Piero s’effondra dans l’un des fauteuils et alluma son ordinateur.
Lauren s’assit face à lui.
« Lorsque je pense que des millions de gens sont dans l’état où nous étions la nuit dernière, dit-elle en regardant, pensive, par la fenêtre, je ne serais pas étonnée que tout dégénère bientôt…
— C’est déjà pas loin d’être le cas. Mais la plupart d’entre eux ne cherchent qu’à survivre. Ils n’ont ni le temps ni l’énergie pour tout casser. »
Manzano sursauta lorsque la porte s’ouvrit.
Angström entra avec un plateau.
« Du café chaud et des bricoles à manger. À vous voir, ça peut vous être utile. »

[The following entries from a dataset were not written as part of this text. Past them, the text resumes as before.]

Organism: Drosophila melanogaster
Source: FlyBase gene groups

Members (8):
CG14411, CG5026, CG5177, IA-2, mop, Pez, Ptp36E, Sbf

Gene group: Pseudophosphatases (PSEU-PP)
Identifier: FBgg0001803
Parent terms: subgroup of Pseudoenzymes (PSENZ)
microRNA set: Smarca4
Species: Mus musculus
Database: miEAA, miRTarBase mature

microRNAs (12):
- mmu-miR-136-5p
- mmu-miR-181a-5p
- mmu-miR-181b-5p
- mmu-miR-181c-5p
- mmu-miR-181d-5p
- mmu-miR-324-3p
- mmu-miR-329-3p
- mmu-miR-362-3p
- mmu-miR-377-3p
- mmu-miR-466f-3p
- mmu-miR-466i-3p
- mmu-miR-543-3p
Organism: Rattus norvegicus
Source: miRDB v6.0
Method: targets predicted by MirTarget, scored from 50 to 100; a score above 80 is most likely real

Predicted targets, score 80 to 90 (17):
Hoxd13, Plag1, Arel1, Mapk10, Sos2, Inip, Mb21d2, Cldn23, Siah1, Sqstm1, Arhgef9, Lamc2, Ing5, Calcrl, C1h11orf58, Cdc50a, Cbx7

Predicted targets, score 90 to 100 (5):
Dcaf7, Erbb4, Fhdc1, Gba2, Spata7

microRNA: rno-miR-193b-3p
Organism: Homo sapiens
Source: GTRD 20.06 (part 2 of 5)
Method: at least one ChIP-seq meta-cluster of the factor in the promoter, -1000 to +100 bp from the transcription start site

Bound genes, continued:
AC005522.1, PPP5C, LRCH3, AL445531.1, CRYGN, ENSG00000255254, EBF1, AC018690.1, NET1, RPRD1B, TMEM53, CLTCL1, SLC36A4, RGS5, ZNF516-AS1, CYB5B, TM9SF2, GML, CFHR3, DNAJC10, MRPL35, NIT1, SLC6A8, AP3B1, ATAD2B,
LYNX1, ERICH3, FZD5, ELAC2, GNAS-AS1, GALE, ZFHX2, SLC24A1, GRHL2-DT, HIPK3, ENSG00000233537, DUSP18, LINC01852, NEURL1B, GP6, VAMP2, DMXL1, CAMK2N2, MPND, NSUN4, TM7SF3, RHBDF1, DCAF4, NUP62, COMMD10,
BTF3, PRELID2, NBPF1, AXIN2, DIS3L2, MRPL14, HNRNPH1, POLR3C, ENSG00000224647, TSPAN12, PMS2P4, SMS, IL1R1, RAB6D, NDE1, CALD1, LOC124900342, ENSG00000230185, KAT14, SELENOI, ARSG, C17orf100, R3HCC1, DNAJC16, H2AC7,
PPME1, EEF1D, CDH5, ODR4, ARHGAP6, SMUG1, PRR29, LMAN2, EHD1, ABCC11, FBXO7, UBE4B, HEBP2, CREBRF, ANKRD12, LANCL1, ZSCAN22, ZNF829, PEPD, MIR4686, AGR2, MYO1D, CDH11, ZBTB37, ENSG00000233307,
NAA15, SNAI2, DDR1, AC092127.1, CDH13-AS2, TRPM4, PABPC1L, ENSG00000267699, SPCS2, RNF227, HDHD5, CXXC1, TLNRD1, ENSG00000235489, ENSG00000106540, NBPF19, TIMM23, ENSG00000277782, COPS5, DNAAF19, HSDL1, CCDC9B, COG8, ENSG00000214559, COL1A1,
AC026471.5, CALCOCO1, ADAMTS19, DCUN1D3, IGHA2, RXFP1, RAB22A, ENSG00000253553, SLC14A1, ENSG00000258615, AC093520.1, PSMD11, NEMP2, NIPAL1, ENSG00000276067, AAR2, TSNAX-DT, MRPL28, OLFM1, KCNK12, SNRNP35, RPS21, TTLL1, ATXN7, PTGER2,
ZFAT, TPM1, HCG18, PLEKHA8P1, TFAM, HACD3, TTC21B, RPL37, NDUFV2, RNU6-1018P, ZNF138, FLJ40288, RPS2P54, DNHD1, EIF3G, MGAT5, MAN2B1, ENSG00000180867, VPS26A, RFX8, CEP250, FAM47E-STBD1, SNRPA1-DT, TAMALIN, BMI1,
UBE3B, CDIPT, ENSG00000258955, LOC100887072, STARD10, OCLN, YAP1-DT, CAPN9-AS1, ENSG00000259581, ENSG00000256407, NOP58, RNU6ATAC, ALG1, IGF1R, RPL41, ENSG00000229237, MAPK14, ZNF596, LINC02324, PIK3R1, KDM3B, NBPF14, SNORD58A, ENSG00000227838, ENSG00000256030,
SMYD3, MIA3, RPL22, SLBP, TBX10, LINC01775, RSL1D1, AC242988.1, UBL7, MSH3, ENSG00000103200, ZNF875, CAMK2G, MT1E, ENSG00000228262, SUMO2, ABCA17P, ENSG00000236591, MIR4674, KDM5C, PTAR1, ZNF497, CPA5, S100P, SLC22A5,
MTMR2, NGLY1, GRB2, ARNT2-DT, STK17B, ENSG00000225975, CDH26, AC129492.2, RABEPK, PPP1CC, PBK, HNRNPDL, RNU6-1067P, TATDN3, DCAF7, SMIM30, PLA2G12A, LNCTAM34A, ENSG00000231770, GORAB, RNASEH2A, RPH3A, ATXN2, ERI2, CH25H,
CASC16, MORC3, AL442128.2, TCF7L2, KDM4A, YPEL5, RNF213-AS1, TICRR, DAND5, DPY19L3-DT, PCCA, PRAME-AS, GOSR1, CHST12, FLAD1, ENSG00000182351, ENSG00000144455, ENSG00000214189, ENSG00000228393, GEMIN8, MDC1, C22orf39, PPCS, PAGE3, CNTN2,
ATF6, ICMT, MRPL54, H3C1, MBTPS2, DNAJB2, MEF2C, IER2, KSR1, SNX18, RPL9P20, MELTF-AS1, HMGN2, AC007637.1, SKA2, CBR3-AS1, ACADM, MT-TL1, DRC5, CYP46A1, KLHL20, CMIP, TIMM10B, LOC124900188, ULK1,
SERHL, PNP, PRPF39, DALRD3, EFNB3, PHF19, FAM174C, S100A14, DOCK4, LRRC15, ENSG00000251675, MAP2K7, MTMR10, ENSG00000228288, RPS3A, ING3, FLJ16779, RSRC1, UBE2D3, ELP2, ABHD6, WTAP, AC008703.1, NDUFA12, AL138885.2,
ITGB4, ENSG00000263307, DPP9, SNX7, ENSG00000215440, NCSTN, SALRNA2, NSFL1C, PDGFA, NISCH, TMPPE, LRRC8A, ITGB5, STRAP, ENSG00000225770, ENSG00000250962, SCG2, C12orf42, FTSJ3, LINC01987, PRR5, LINC02614, ATOX1, B9D2, CORO7-PAM16,
Organism: Rattus norvegicus
Source: Alliance of Genome Resources disease annotations
Evidence codes: IEA electronic annotation

Associated genes (1):
- Tfap2b (transcription factor AP-2 beta): implicated via orthology, IEA based on TFAP2B (Hsa), Tfap2b (Mmu)

Disease: Char syndrome
A patent ductus arteriosus with facial dysmorphism and abnormal fifth digits.
Identifier: DOID:0060563
Synonyms: CHAR; Patent Ductus Arteriosus With Facial Dysmorphism And Abnormal Fifth Digits
Parent terms: is a patent ductus arteriosus; is a syndrome; is a Multiple Abnormalities
Compounds and their targets, DrugCentral
Organism: Lactobacillus casei

aminopterin: Dihydrofolate reductase (folA; pIC50 8.3; enzyme)
brodimoprim: Dihydrofolate reductase (folA; pKi 7.95; enzyme)
cycloguanil: Dihydrofolate reductase (folA; pKi 4.76; enzyme)
edatrexate: Dihydrofolate reductase (folA; pIC50 8.42; enzyme)
methotrexate: Dihydrofolate reductase (folA; pIC50 8.89; enzyme)
methotrexate: Thymidylate synthase (thyA; pIC50 4.4; enzyme)
pemetrexed: Dihydrofolate reductase (folA; pIC50 5.64; enzyme)
pemetrexed: Thymidylate synthase (thyA; pKi 6.26; enzyme)
phenolphthalein: Thymidylate synthase (thyA; pKi 5.33; enzyme)
raltitrexed: Thymidylate synthase (thyA; pIC50 5.1; enzyme)
tetroxoprim: Dihydrofolate reductase (folA; pKi 6.26; enzyme)
trimethoprim: Dihydrofolate reductase (folA; pKi 6.88; enzyme)
trimetrexate: Dihydrofolate reductase (folA; pIC50 7.57; enzyme)
Organism: Sus scrofa
Source: Gene Ontology annotations
Aspect: molecular function
Evidence codes: IBA biological aspect of ancestor; IEA electronic annotation

Genes annotated directly (1):
- NNT: enables, IEA; IBA

GO term: proton-translocating NAD(P)+ transhydrogenase activity
Catalysis of the reaction: H+(in) + NAD+ + NADPH = H+(out) + NADH + NADP+.
Identifier: GO:0008750
Parent terms: is a proton transmembrane transporter activity; is a oxidoreduction-driven active transmembrane transporter activity; is a active monoatomic ion transmembrane transporter activity
TRMT13, MBNL1-AS1, H2AC8, STK11, POP1, SSBP1, KIF18A, DHX8, ZNF569, ATG9A, HNRNPUL1, KDM1B, ZNF687, USP36, RPL23, CSNK1D, MUS81, IFT56, DUSP1, HCN3, ARL8B, XKR9, LTN1, ATL2, SLC25A3,
MTRF1, HADHB, PPWD1, SRSF5, SNRPG, NOC4L, ERGIC2, MAX, TOMM70, THAP8, MAP2K1, UBAC2, NSA2, TPRKB, DCAF1, MRPS31, PMS1, RPS21, ZNF219, PAPSS1, MNT, YME1L1, CREBL2, HMGXB4, ABCA17P,
CNOT6, NCAPG2, COX20, SUMF2, FBXL19-AS1, RACGAP1, VPS72, NOP14, GUSBP1, EIF3E, VPS11, VPS13C, ALG10, ASAH1, CDK5RAP3, RPL7L1, BUD31, ENOSF1, THSD1P1, NUP54, CCDC77, TMEM150A, TOX, RWDD3, PSMD12,
USE1, SCAF11, HCG11, PPP4R3A, PTPN22, FRG1, VRK2, ZNF675, SECISBP2L, USP1, CCDC7, LYSMD1, CNPY3, AQR, SPTY2D1, GSK3A, IER2, SEC22B, ZNF408, NUP85, DGUOK, ZNF419, CEP170, XRCC1, DNAJC25-GNG10,
COQ4, BMS1, RAD51AP1, BACH2, CHP1, CATSPERD, DNAJA3, ZNF664, RNF10, STXBP3, RBM15B, RPLP2, PASK, CMPK2, SRRM2, RFFL, UBR7, BCL9, MRPL16, EIF3H, SPECC1L, SCAMP1, FBXO45, SMARCA2, ULK4,
POP4, ZKSCAN5, RABL3, DCAF5, ARHGDIA, SCFD1, FOSB, TRIM4, GPATCH2, AFG3L2, CCDC25, RGPD5, RAD54L, TP53, DUSP11, TRUB2, RPL32, NAA16, MCM3, SPAG4, IGHMBP2, CASP3, COPB1, TMEM106C, ABI1,
ZER1, DCDC1, NFE2L1, TSFM, GFM1, SLC30A5, ZNF414, CCNL1, MRPL19, MRPL48, ATP5MF, RBM45, WWP1, HIRA, PRPF6, PEX12, SRSF7, UBA52, MYO9B, ATP6V1C1, RUVBL2, CILK1, PLEK2, GOLGA5, NECAP2,
UTP3, RELT, GIN1, PRPF8, ZNF426, CASC3, ERAL1, SNORD42B, PTPA, JMJD4, NDUFB1, NOL10, AP4M1, RPS9, LINS1, C1QBP, TMX1, TM9SF1, CDK7, SLC39A3, MEF2D, OCIAD2, SLC35A5, SNHG7, CLN5,
NR4A1, ZBTB25, NDUFB7, PARP11, NEK10, IPO13, LY9, TSLIG3C, RRS1, FARSB, TCP1, H2BC5, CBLL1, TNFSF8, KHSRP, CCDC86, EIF2S1, COQ10B, BLZF1, SPAG16, ZMAT5, PRORP, OS9, NUP58, RBM6,
EEF1B2, SEC13, PEX26, HELZ, SLC7A6OS, IVNS1ABP, MAPKAPK5, RAB29, EAPP, LOH12CR2, CHIC2, CRLF3, STAP1, HCFC1, MOAP1, EIF4A2, IMP4, VAMP1, MKKS, PARP2, DYRK1B, ZCWPW1, SFI1, FCHO1, N4BP2,
HAVCR2, ATP6V1G1, CCT7, NCKIPSD, KPNA5, APBB3, IRF9, TMEM167B, H2BC14, CPPED1, ELP2, EEPD1, CHD6, MCOLN1, H4C2, TMEM14B, TMEM208, BRPF3, EED, FAM168A, MTF2, ICOS, NCAPD2, SAMM50, RABEPK,
RNF41, FYRD1, KBTBD4, GTF2B, ZNF461, IMPDH2, TTLL4, TRNT1, BLCAP, BCLAF1, NUFIP2, ZNF773, CTU2, ZNF837, ZNF227, ADK, PDLIM5, RPL10, SRRD, GPN1, ECD, DYNC2I1, GOLM2, CFDP1, DDX18,
CBR4, YIPF4, WDR48, ZNF394, TP53BP1, MGAT2, SLX1A, EMC3, CEP63, SPHK2, POLR2C, MTHFS, STRADA, TRIM39, EPM2AIP1, TRIP11, GOLGB1, ZNF805, PMPCB, CDON, TMBIM1, NDUFB6, TIPIN, ZNF518B, MAP9,
FRS3, MED4, ABCF2, FEM1B, SLC3A2, TMUB2, OXCT1, ZNF484, PSME3, WDR33, NAA80, TBC1D20, RALBP1, SMARCAD1, PISD, RABGGTB, AMD1, CYC1, KAT5, SLC25A51, PTPN4, CDK5RAP1, DOHH, MIB2, CWF19L2,
RRP8, KDM3A, RANBP2, SNU13, RAB1B, SNORD54, KDM4A, EIPR1, CEP350, ZNF548, GTPBP10, ANKRA2, MRPL3, RFX3, EMG1, TACO1, PARK7, CD320, BRF2, ALAD, CDC37L1, JPT1, NIPBL, HAX1, RFXANK,
TTC4, GEMIN4, HLA-DMB, CDC5L, CCNC, INTS4, SRSF6, JPX, SNHG9
CARD
Homo sapiens, Enrichr library Pfam InterPro Domains

Set type: genes whose proteins contain a domain or belong to a family
Resource: ftp://ftp.ebi.ac.uk/pub/databases/interpro/

Genes (28):
APAF1 BCL10 BIRC2 BIRC3 CARD10 CARD11 CARD14 CARD16 CARD17P CARD18 CARD6 CARD8 CARD9 CASP1 CASP2 CASP4 CASP9 CRADD DLG5 IFIH1 IPR001315 NLRC4 NLRP1 NOD1 NOD2
NOL3 PYCARD RIPK2
Organism: Mus musculus
Source: miEAA, GO Annotations indirect mature

microRNAs (94):
mmu-let-7b-5p, mmu-miR-103-3p, mmu-miR-105, mmu-miR-107-3p, mmu-miR-10a-5p, mmu-miR-10b-5p, mmu-miR-1192, mmu-miR-1195, mmu-miR-1199-5p, mmu-miR-124-3p, mmu-miR-129-1-3p, mmu-miR-129-2-3p, mmu-miR-129-5p, mmu-miR-136-5p, mmu-miR-149-5p, mmu-miR-150-5p, mmu-miR-15a-5p, mmu-miR-15b-5p, mmu-miR-16-5p, mmu-miR-17-5p, mmu-miR-181a-5p, mmu-miR-1896, mmu-miR-18a-5p, mmu-miR-18b-5p, mmu-miR-1906,
mmu-miR-1907, mmu-miR-190a-5p, mmu-miR-193a-3p, mmu-miR-193b-3p, mmu-miR-1955-5p, mmu-miR-195a-5p, mmu-miR-1971, mmu-miR-1981-5p, mmu-miR-19b-3p, mmu-miR-200a-3p, mmu-miR-200b-3p, mmu-miR-214-3p, mmu-miR-223-3p, mmu-miR-24-3p, mmu-miR-26a-5p, mmu-miR-290a-5p, mmu-miR-291a-3p, mmu-miR-292a-5p, mmu-miR-294-3p, mmu-miR-295-3p, mmu-miR-297a-5p, mmu-miR-298-5p, mmu-miR-301b-3p, mmu-miR-302a-3p, mmu-miR-302b-3p,
mmu-miR-302d-3p, mmu-miR-3073a-5p, mmu-miR-3082-5p, mmu-miR-3089-5p, mmu-miR-3090-3p, mmu-miR-30e-5p, mmu-miR-3110-5p, mmu-miR-322-5p, mmu-miR-324-3p, mmu-miR-325-3p, mmu-miR-339-5p, mmu-miR-340-5p, mmu-miR-343, mmu-miR-3473b, mmu-miR-34b-5p, mmu-miR-362-5p, mmu-miR-378a-3p, mmu-miR-425-5p, mmu-miR-466a-3p, mmu-miR-466d-3p, mmu-miR-466d-5p, mmu-miR-466i-5p, mmu-miR-466k, mmu-miR-466l-5p, mmu-miR-466m-3p,
mmu-miR-466o-3p, mmu-miR-495-3p, mmu-miR-497a-5p, mmu-miR-504-5p, mmu-miR-5101, mmu-miR-5123, mmu-miR-5125, mmu-miR-5127, mmu-miR-541-5p, mmu-miR-546, mmu-miR-653-5p, mmu-miR-703, mmu-miR-706, mmu-miR-709, mmu-miR-758-3p, mmu-miR-761, mmu-miR-764-5p, mmu-miR-7b-5p, mmu-miR-9-5p

microRNA set: kinesin complex (GO:0005871)
- ASRGL1: PMID 20060029, 23914630, 23202923, 24588573, 23035822, 20863869
- ATP1B1: PMID 23044092, 20154147, 22936193, 24113832, 24113832, 20181874
- ATP8A2: PMID 20338636, 22159316, 23290500, 21967049, 21982483, 21922121
- AURKB: PMID 22289360, 21314610, 23885018, 20427669, 21518774, 22796523
- BBS9: PMID 24823889, 21535586, 20564433, 23397139, 23107117, 20073608
- BCL2: PMID 21548213, 21125317, 22383704, 21554199, 22227066, 22044627
- BFAR (bifunctional apoptosis regulator): PMID 23688559, 20569093, 22628034, 22542490, 19913492, 22094889
- BRD2: PMID 20813361, 23285185, 21880799, 21183657, 23926548, 22581459
- CAD: PMID 20619472, 22315677, 23888546, 20497559, 21418030, 22277951
- CASP3: PMID 23797037, 23213208, 24834027, 24160195, 21538060, 23353865
- CAV3: PMID 21801290, 23899671, 24322749, 24322749, 22411318, 23027578
- CBL (Cbl proto-oncogene): PMID 22174394, 23454216, 21912424, 22190905, 21882481, 22500729
- CCL4L2: PMID 25001938, 24746987, 24568669, 20833838, 22971151, 21909126
- CD4: PMID 20352287, 22155918, 21395964, 20626901, 23846690, 22808029
- CD40LG: PMID 24286009, 23768376, 20972697, 20674561, 22158965, 21485068
- CD68: PMID 22409520, 24036126, 20951679, 22446027, 20426797, 24047346
- CDT1: PMID 24311389, 20650928, 24354179, 24624364, 21389634, 20494111
- CEACAM1: PMID 24465160, 22257906, 20535607, 24801588, 23527588, 20579398
- CETP (cholesteryl ester transfer protein): PMID 21430561, 20200605, 22465158, 22650305, 23024287, 21798542
- CFDP1: PMID 24527995, 23850851, 19812052, 19801147, 21411718, 21411718
- CHDH: PMID 20824362, 20649077, 22776869, 21674176, 21816117, 21539146
- COX8C: PMID 22812254, 22505149, 21371318, 24036494, 21440016, 20651282
- CSF2: PMID 24027056, 20658997, 22058424, 20159029, 23100083, 25060667
- CSH1: PMID 20684512, 23442645, 21791551, 23221720, 23246413, 20623425
- CSN2: PMID 21567415, 24425916, 20699550, 23486231, 22417359, 23763670
- CST3: PMID 20879967, 23378299, 24405542, 22939803, 21928225, 21785225
- CYGB: PMID 20500765, 20872696, 22647881, 21556763, 22844722, 24582860
- CYP11A1: PMID 20500765, 24124589, 21050853, 20531483, 22861003, 21164254
- CYP2B6: PMID 22647881, 24233188, 21109707, 21471209, 23475669, 21147774
- CYP2C8: PMID 20500765, 21556763, 23175694, 22847201, 23360109, 24595680
- CYP46A1: PMID 20559650, 20559650, 20502497, 21729100, 23167762, 19647891
- CYP7A1: PMID 22232236, 21855537, 22542490, 23112918, 20607063, 21489953
- CYREN: PMID 22495346, 21921260, 19996863, 21035552, 20979735, 22846223
- DDR2: PMID 24709906, 21039401, 22897063, 24752595, 23024286, 22092715
- DECR1: PMID 22056482, 21411718, 22442701, 20734327, 22309437, 20502003
- DHCR7: PMID 22917620, 20670678, 22480142, 24296449, 23859856, 21402677
- DHFR: PMID 22536284, 23984516, 21224484, 24634394, 22019852, 21820413
- DIANPH: PMID 21299554, 21274280, 21742396, 22500388, 20922555, 23442256
- EDN1: PMID 22057138, 21677123, 23315480, 23985981, 20022108, 20941830
- EPHB2: PMID 21943646, 21315038, 23357790, 23467882, 20675591, 19949102
- EREG: PMID 22253025, 20147702, 22138241, 22316047, 20444432, 22324811
- ESR1: PMID 22366074, 23632384, 22761311, 24280555, 19951012, 23063783
- F3: PMID 21852667, 22240376, 24559005, 20190238, 22951150, 24401520
- F9: PMID 20412272, 22480915, 21544859, 24859266, 24784951, 22435370
- FABP4: PMID 23454216, 21187453, 22174896, 23108115, 22490689, 22046439
- FADS1: PMID 21444760, 25102070, 23396965, 23396965, 23945440, 24890013
- FBRS: PMID 20619472, 21194258, 24516490, 23053784, 22314453, 23853652
- FGF21: PMID 21889884, 21889884, 24705745, 24705745, 22863805, 21123446
- FTH1: PMID 21986285, 21561085, 22091758, 21640350, 21829488, 22246084
- G6PC1: PMID 23123463, 23831100, 19610026, 19610026, 19837152, 19837152
- GCG: PMID 23203768, 20729015, 23829656, 23829656, 21371430, 21371430
- GCK: PMID 20828104, 24861550, 21170076, 20532656, 20616537, 21848989
- GGH: PMID 21658091, 23926406, 21567902, 24926461, 24738516, 21093334
- GGT2P: PMID 22964906, 20797475, 19967717, 20573848, 20090360, 20814859
- GINS1: PMID 22066791, 24467738, 22146564, 22080734, 21357424, 21468588
- GLI2: PMID 19547978, 25073644, 21177161, 24732347, 24603323, 20406651
- GP6: PMID 22105644, 22174394, 23726366, 21217164, 21882481, 24974585
- GPX1: PMID 20664222, 20356081, 20482284, 22586505, 23307840, 22749175
- GYPE: PMID 21802309, 24900587, 22416852, 21105984, 22555810, 22555810
- HBB: PMID 21888988, 22320854, 23748760, 21817002, 24433451, 22690970
- HDL3: PMID 24931711, 22128321, 22329432, 21527752, 22984960, 24738490
- HFE: PMID 21712389, 21356516, 22869373, 25101846, 22622234, 22964455
- HLP: PMID 23948760, 23674608, 20231858, 23819210, 22732193, 20952551
- HMGCL: PMID 23819435, 22692312, 22975205, 22798447, 23457133, 22654671
- HMGCR: PMID 24835314, 23696639, 23696639, 23832331, 22654671, 22352916
- HMOX1 (heme oxygenase 1): PMID 20877690, 24048247, 23440938, 18597895, 18597895, 23641512
- HP: PMID 21569504, 24743688, 24731630, 24792789, 24223947, 21330171
- HPD: PMID 21060819, 20335506, 22479487, 24384733, 24109233, 23986592
- HSD11B1: PMID 20651418, 22973732, 22560327, 21940945, 21099018, 20615262
- HSD17B4: PMID 20450572, 21045731, 23364256, 24567489, 24735479, 22437088
- ICAM1: PMID 22629316, 23033374, 20449535, 23057424, 23415431, 22351665
- IFNG: PMID 22966721, 22966721, 24843739, 21208674, 21238619, 21526094
- IGF1: PMID 23194526, 23428613, 20356932, 24530470, 24895630, 23233113
- IGFBP1: PMID 20926529, 20176498, 22761311, 24804205, 24924229, 24924229
- IGLL1: PMID 22044195, 24724001, 21947629, 24034757, 23485570, 24626517
- IGLL2P: PMID 22466562, 23486978, 23140880, 24048486, 24881545, 21545396
- IGLL3P: PMID 21944675, 25049476, 21784375, 22718372, 22835217, 24827683
- IL10: PMID 20124762, 20858385, 24727230, 24979250, 21704157, 20617687
- IL18: PMID 21437204, 21437204, 21931227, 20940516, 20940516, 20422882
- IL1B: PMID 20348217, 20348217, 20360618, 22323762, 20206266, 21307135
- IL2: PMID 23533491, 21616133, 21921201, 22345277, 23458443, 22303712
- IL4 (interleukin 4): PMID 23100511, 21410716, 20580039, 20580039, 24796054, 23766027
- IL6: PMID 23102181, 23102181, 22984598, 21852667, 21818333, 23440253
- INS: PMID 21681071, 20450389, 22288927, 20645808, 21410984, 20142823
- INSR (insulin receptor): PMID 22024024, 23775687, 20195924, 22465916, 21977449, 21511451
- IRF6: PMID 20418256, 20876296, 23107157, 24288751, 24551241, 23431457
- IRS4: PMID 22994406, 24634394, 21353221, 21575630, 23018177, 24504452
- ISYNA1: PMID 23867501, 20554900, 21983218, 20522983, 20426797, 22791701
- JPH3: PMID 22128321, 22329432, 21527752, 21109246, 21354572, 21251287
- KAT5: PMID 20221874, 24124425, 22329548, 20221873, 23834345, 23834345
- KRT6B: PMID 22456044, 21703328, 23846690, 19081646, 22396695, 23930797
- LCAT: PMID 23078883, 23063777, 21914797, 23912995, 22090275, 22773698
- LDHA: PMID 21554812, 23798086, 22280526, 22503361, 23033993, 23365740
- LEP: PMID 20136469, 20037492, 20527637, 20645808, 20148909, 22466562
# negative regulation of type II interferon production

Organism: Sus scrofa
Source: Gene Ontology annotations
Aspect: biological process
Evidence codes: IBA biological aspect of ancestor; IEA electronic annotation

Any process that stops, prevents, or reduces the frequency, rate, or extent of interferon-gamma production. Interferon-gamma is also known as type II interferon.

Genes annotated directly (1):
- LGALS9 (galectin 9): involved in, IBA

Genes annotated directly: involved in, IEA (11):
SLAMF1, FOXP3, RARA, AXL, CD274, IL33R, LAPTM5, TLR4, HAVCR2, NR1H4, GAS6

Identifier: GO:0032689
Synonyms: down regulation of interferon-gamma production; down-regulation of interferon-gamma production; downregulation of interferon-gamma production; negative regulation of interferon-gamma production
Parent terms: is a negative regulation of cytokine production; is a regulation of type II interferon production
Regulates: negatively regulates type II interferon production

L’Italien prit sur lui pour ne pas tout engloutir.
« Merci.
— S’il y a quoi que ce soit, c’est deux bureaux plus loin, hein ? Ma ligne directe, c’est le 49 27. À plus tard, dit-elle avant de refermer la porte.
— Il manquerait plus qu’elle te donne la taille de ses seins, se moqua Shannon, hilare. Tu lui plais, dis-donc. »
Il rougit.
Elle partit d’un grand rire.
« Et elle te plaît !
— Arrête donc, on a du pain sur la planche.
— Tu as du pain sur la planche, gloussa Shannon en déglutissant. Moi, je n’ai rien à faire. Juste boire du café, et manger… Elle rapprocha sa chaise de la sienne. Et te regarder bosser. »
Quelqu’un frappa à la porte, et, avant même qu’ils ne puissent dire un mot, elle était ouverte.